Em casa, o cenário é frenético; todos tropeçam nas geringonças que para nada servem, sujeitos a partirem uma perna, ou a escorregarem no chão que as crianças irrequietas e os adultos descuidados sujaram, tornando-os alvos fáceis da parede mais próxima onde o mais provável é esmurrarem-se.

Depois, muito para lá da meia-noite ou uma  e tal da madugada, naturalmente, a barriga dá de si. Convém ter sais de fruto ou Água das Pedras, não vá o diabo tecê-las. A euforia das prendas, a refeição abastada, as misturas incompatíveis, os excessos misturados com os perfumes embriagantes ofertados por alguém e que todos queriam cheirar, provocou uma overdose colectiva do tipo drogas duras ou, na melhor das hipóteses, cogumelos venenosos.

As luzes intermitentes da gambiarra da árvore de natal, os castiçais de velas meio-derretidas, os pais-natal espalhados pela casa, os pinheiros das paredes, os arbustos artificiais nas ombreiras das portas, os risos largos e vagos, as conversas de nada, enfim, são depressivos para os que não puderam ter um Natal semelhante, e julgam que tudo isto é felicidade, hilariantes para os que dele fizeram parte e se julgam privilegiados. 

Entretanto, se à pergunta despropositada e descontextualizada de quem era Jesus a criança não responder que era um treinador de futebol ou um surfista, ou até um cantor de rap, já é ter muita sorte; se responder “ não sei” é muito bom, antes isso!

Porque não depositável nos contentores, Jesus é o grande esquecido no Natal. Jesus não deixa restos, não vem da Lapónia nem distingue ricos e pobres. Ele apenas nasceu, filho de uma mulher, debaixo da Lei ( Gl 4:4), como nós. Alguns ainda celebram o seu nascimento, em festa; alguns ainda se lembrarm da alegria da Revelação.

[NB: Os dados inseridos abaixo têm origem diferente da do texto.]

Citrate cycle (TCA cycle) in Thermotoga naphthophila (strain ATCC BAA-489 / DSM 13996 / JCM 10882 / RKU-10)
Subsystem of Path2Models BMID000000140794, a genome-scale metabolic model of Thermotoga naphthophila (strain ATCC BAA-489 / DSM 13996 / JCM 10882 / RKU-10). It holds 19 reactions and 32 genes.
The model assigns no subsystems; reactions are grouped by the KEGG pathway of their KEGG reaction. Arrows are two-way because the pipeline did not curate directions.

- H(+) + oxalatosuccinate(3-) <-> CO(2) + 2-oxoglutarate in the intracellular. oxalosuccinate carboxy-lyase (2-oxoglutarate-forming) (EC 1.1.1.41, 1.1.1.42, 4.1.1.-), encoded by Tnap_1622 or MetaCyc_GC5O_1672_MONOMER.
- 2 H(+) + CO(2) + 2 reduced ferredoxin + succinyl-CoA(5-) <-> CoA + 2 oxidized ferredoxin + 2-oxoglutarate in the intracellular. 2-oxoglutarate:ferredoxin oxidoreductase (decarboxylating) (EC 1.2.7.3), encoded by Tnap_0048 or Tnap_0049 or Tnap_0197 or Tnap_0198 or Tnap_1054 or Tnap_1055 or Tnap_1056 or Tnap_1057 or Tnap_1604 or Tnap_1605 or Tnap_0180.
- NAD(+) + isocitrate(3-) <-> NADH(2-) + CO(2) + 2-oxoglutarate in the intracellular. Isocitrate:NAD+ oxidoreductase (decarboxylating) (EC 1.1.1.286, 1.1.1.41), encoded by Tnap_1622.
- 2 H(+) + 2-oxoglutarate + Thiamine diphosphate <-> CO(2) + 3-Carboxy-1-hydroxypropyl-ThPP in the intracellular. R00621 (EC 1.2.4.2), encoded by Tnap_0048 or Tnap_0049 or Tnap_0180 or Tnap_0197 or Tnap_0198 or Tnap_1054 or Tnap_1055 or Tnap_1056 or Tnap_1057 or Tnap_1604 or Tnap_1605.
- [Dihydrolipoyllysine-residue succinyltransferase] S-succinyldihydrolipoyllysine + Thiamine diphosphate <-> 3-Carboxy-1-hydroxypropyl-ThPP + Enzyme N6-(lipoyl)lysine in the intracellular. R03316 (EC 1.2.4.2), encoded by Tnap_0048 or Tnap_0049 or Tnap_0180 or Tnap_0197 or Tnap_0198 or Tnap_1054 or Tnap_1055 or Tnap_1056 or Tnap_1057 or Tnap_1604 or Tnap_1605.
- H(+) + NADH(2-) + Enzyme N6-(lipoyl)lysine <-> dihydrolipoylprotein + NAD(+) in the intracellular. enzyme N6-(dihydrolipoyl)lysine:NAD+ oxidoreductase (EC 1.8.1.4), encoded by Tnap_0180 or Tnap_0048 or Tnap_0049 or Tnap_0197 or Tnap_0198 or Tnap_1054 or Tnap_1055 or Tnap_1056 or Tnap_1057 or Tnap_1604 or Tnap_1605 or Tnap_0646 or Tnap_0647 or Tnap_0648 or Tnap_0649.
- dihydrolipoylprotein + succinyl-CoA(5-) <-> CoA + [Dihydrolipoyllysine-residue succinyltransferase] S-succinyldihydrolipoyllysine in the intracellular. succinyl-CoA:enzyme N6-(dihydrolipoyl)lysine S-succinyltransferase (EC 2.3.1.61), encoded by Tnap_0048 or Tnap_0049 or Tnap_0180 or Tnap_0197 or Tnap_0198 or Tnap_1054 or Tnap_1055 or Tnap_1056 or Tnap_1057 or Tnap_1604 or Tnap_1605.
- dihydrolipoylprotein + acetyl-CoA(4-) <-> CoA + [Dihydrolipoyllysine-residue acetyltransferase] S-acetyldihydrolipoyllysine in the intracellular. acetyl-CoA:enzyme N6-(dihydrolipoyl)lysine S-acetyltransferase (EC 2.3.1.12), encoded by Tnap_0180 or Tnap_0646 or Tnap_0647 or Tnap_0648 or Tnap_0649.
- H(+) + [Dihydrolipoyllysine-residue acetyltransferase] S-acetyldihydrolipoyllysine + Thiamine diphosphate <-> 2-Hydroxyethyl-ThPP + Enzyme N6-(lipoyl)lysine in the intracellular. R03270 (EC 1.2.4.1), encoded by Tnap_0180 or Tnap_0646 or Tnap_0647 or Tnap_0648 or Tnap_0649.
- H(+) + H(+) + pyruvate + Thiamine diphosphate <-> CO(2) + 2-Hydroxyethyl-ThPP in the intracellular. pyruvate:thiamin diphosphate acetaldehydetransferase (decarboxylating) (EC 1.2.4.1, 2.2.1.6, 4.1.1.1), encoded by Tnap_0328 or Tnap_0329 or Tnap_0180 or Tnap_0646 or Tnap_0647 or Tnap_0648 or Tnap_0649.
- H(+) + CO(2) + reduced ferredoxin + acetyl-CoA(4-) <-> CoA + oxidized ferredoxin + pyruvate in the intracellular. pyruvate:ferredoxin 2-oxidoreductase (CoA-acetylating) (EC 1.2.7.-, 1.2.7.1), encoded by Tnap_0646 or Tnap_0647 or Tnap_0648 or Tnap_0649 or Tnap_0180 or MetaCyc_GC5O_201_MONOMER or MetaCyc_GC5O_662_MONOMER or MetaCyc_GC5O_663_MONOMER or MetaCyc_GC5O_1088_MONOMER or MetaCyc_GC5O_1654_MONOMER.
- pyruvate + ATP + bicarbonate <-> H(+) + oxaloacetate + ADP + phosphate in the intracellular. Pyruvate:carbon-dioxide ligase (ADP-forming) (EC 6.4.1.1), encoded by Tnap_0047 or Tnap_0758.
- H2O + acetyl-CoA(4-) + oxaloacetate <-> H(+) + CoA + citrate in the intracellular. acetyl-CoA:oxaloacetate C-acetyltransferase (thioester-hydrolysing) (EC 2.3.3.1, 2.3.3.3, 4.1.3.7), encoded by Tnap_0922 or MetaCyc_GC5O_952_MONOMER.
- CoA + citrate + ATP <-> acetyl-CoA(4-) + oxaloacetate + ADP + phosphate in the intracellular. acetyl-CoA:oxaloacetate C-acetyltransferase [(pro-S)-carboxymethyl-forming, ADP-phosphorylating] (EC 2.3.3.8, 4.1.3.6), encoded by Tnap_0922.
- H(+) + NADH(2-) + oxaloacetate <-> NAD(+) + (S)-malate in the intracellular. (S)-malate:NAD+ oxidoreductase (EC 1.1.1.299, 1.1.1.37, 1.1.1.38), encoded by MetaCyc_GC5O_640_MONOMER.
- H2O + fumarate(2-) <-> (S)-malate in the intracellular. (S)-malate hydro-lyase (fumarate-forming) (EC 4.2.1.2), encoded by Tnap_0320 or Tnap_0321 or MetaCyc_GC5O_229_MONOMER.
- CO(2) + ADP + phosphoenolpyruvate <-> ATP + oxaloacetate in the intracellular. ATP:oxaloacetate carboxy-lyase (transphosphorylating;phosphoenolpyruvate-forming) (EC 4.1.1.49), no gene assigned.
- H2O + cis-aconitate(3-) <-> citrate in the intracellular. citrate hydro-lyase (cis-aconitate-forming) (EC 4.2.1.3, 4.2.1.4), no gene assigned.
- H(+) + oxalatosuccinate(3-) + NADPH <-> NADP(+) + isocitrate(3-) in the intracellular. Isocitrate:NADP+ oxidoreductase (EC 1.1.1.42), encoded by Tnap_1622.
- ATP [cytosol] + Cu2+ [cytosol] + H2O [cytosol] -> ADP [cytosol] + Cu2+ [extracellular space] + H+ [cytosol] + phosphate [cytosol]. Copper export via ATPase (EC 3.6.3, 3.6.3.4), encoded by HMPREF9597_RS03400 or HMPREF9597_RS10685. MetaNetX MNXR19990.
- Hesperetin 3-O-Glucuronide (Aglycone Of Hesperidin) [extracellular space] -> Hesperetin 3-O-Glucuronide (Aglycone Of Hesperidin) [cytosol]. transport of D-Glucuronate Hesperetin 3-O-Glucuronide (Aglycone Of Hesperidin), encoded by 765099.3.441_58.peg.
- Hesperetin 3-O-Glucuronide (Aglycone Of Hesperidin) [cytosol] -> Hesperetin 3-O-Glucuronide (Aglycone Of Hesperidin) [extracellular space]. beta-glucuronidase reaction product export Hesperetin 3-O-Glucuronide (Aglycone Of Hesperidin), no gene assigned.
- Hesperetin 7-O-Glucuronide (Aglycone Of Hesperidin) [extracellular space] -> Hesperetin 7-O-Glucuronide (Aglycone Of Hesperidin) [cytosol]. transport of D-Glucuronate Hesperetin 7-O-Glucuronide (Aglycone Of Hesperidin), encoded by 765099.3.441_58.peg.
- Hesperetin 7-O-Glucuronide (Aglycone Of Hesperidin) [cytosol] -> Hesperetin 7-O-Glucuronide (Aglycone Of Hesperidin) [extracellular space]. beta-glucuronidase reaction product export Hesperetin 7-O-Glucuronide (Aglycone Of Hesperidin), no gene assigned.
- ATP [cytosol] + H2O [cytosol] + magnesium [extracellular space] -> ADP [cytosol] + H+ [cytosol] + magnesium [cytosol] + phosphate [cytosol]. magnesium transport via ABC system (EC 3.6.3.2), no gene assigned. MetaNetX MNXR3513.
- magnesium [cytosol] <-> magnesium [extracellular space]. magnesium transport in/out via permease (no H+), encoded by (WP_002515179.1 or WP_002525113.1) or HMPREF9597_RS00250. MetaNetX MNXR3516.
- ATP [cytosol] + H2O [cytosol] + D-ribose [cytosol] -> ADP [cytosol] + H+ [cytosol] + phosphate [cytosol] + D-ribose [extracellular space]. D-ribose transport out via ABC system, encoded by HMPREF9597_RS08790 and HMPREF9597_RS08805 and HMPREF9597_RS08800 and HMPREF9597_RS08810. MetaNetX MNXR69860.
- ATP [cytosol] + H2O [cytosol] + D-ribose [extracellular space] -> ADP [cytosol] + H+ [cytosol] + phosphate [cytosol] + D-ribose [cytosol]. D-ribose transport via ABC system (EC 3.6.3.17), encoded by HMPREF9597_RS08805 and HMPREF9597_RS08790 and HMPREF9597_RS08810 and HMPREF9597_RS08800. MetaNetX MNXR69860.
- N-(2-Methyl-3-Chloro-5-Hydroxyphenyl)-Anthranilic Acid [extracellular space] -> N-(2-Methyl-3-Chloro-5-Hydroxyphenyl)-Anthranilic Acid [cytosol]. transport of D-Glucuronate N-(2-Methyl-3-Chloro-5-Hydroxyphenyl)-Anthranilic Acid, encoded by 765099.3.441_58.peg.
- N-(2-Methyl-3-Chloro-5-Hydroxyphenyl)-Anthranilic Acid [cytosol] -> N-(2-Methyl-3-Chloro-5-Hydroxyphenyl)-Anthranilic Acid [extracellular space]. beta-glucuronidase reaction product export N-(2-Methyl-3-Chloro-5-Hydroxyphenyl)-Anthranilic Acid, no gene assigned.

Este momento de caducidade humana, de nihilismo, tem transformado o Natal num absurdo. É o natal dos ímpios ou da impiedade. Mas ele interpela-nos, leva-nos irremediavelmente à reflexão sobre como retirar a máscara que nos envolve, a qual não permite que sejamos autênticos. O Natal não é um episódio do passado e que se comemora anualmente. O Natal é um eterno presente, uma festa de renovação na qual o humano é capaz de atingir Deus se, para tanto, for um/uma bom/boa homem/mulher em sociedade.

O Natal não é um acontecimento religioso, mas histórico e sociológico. Antes e depois de Jesus a sociedade teve, forçosamente, que alterar-se; os movimentos religiosos continuaram os mesmos, os primeiros cristãos surgiram desses grupos.

É impossível pensar o Cristianismo sem uma doutrina social; ele espraia-se nas cidades, aldeias, vilas, campos, lugarejos. É no concreto com o outro que ele tem sentido. Precisamos de tocar na terra para percebermos a vinda de Jesus; uma manjedoura não é um palácio, os arredores não são a Baixa, o campo não é a cidade, os pastores não são os sacerdotes.

Vamos festejar o Natal de Jesus. Uma refeição melhor, sim; um ambiente festivo, concerteza; troca de prendas, porque não? Porém, uma festa des-mascarada, celebrante da alegria da vida, do renascimento de um universo de esperança, de um fim e de um princípio.
O Natal é a festa da eternidade num tempo fugaz, que é sempre o nosso; uma imagem, sempre a nossa; um espaço, o lugar em que habitamos.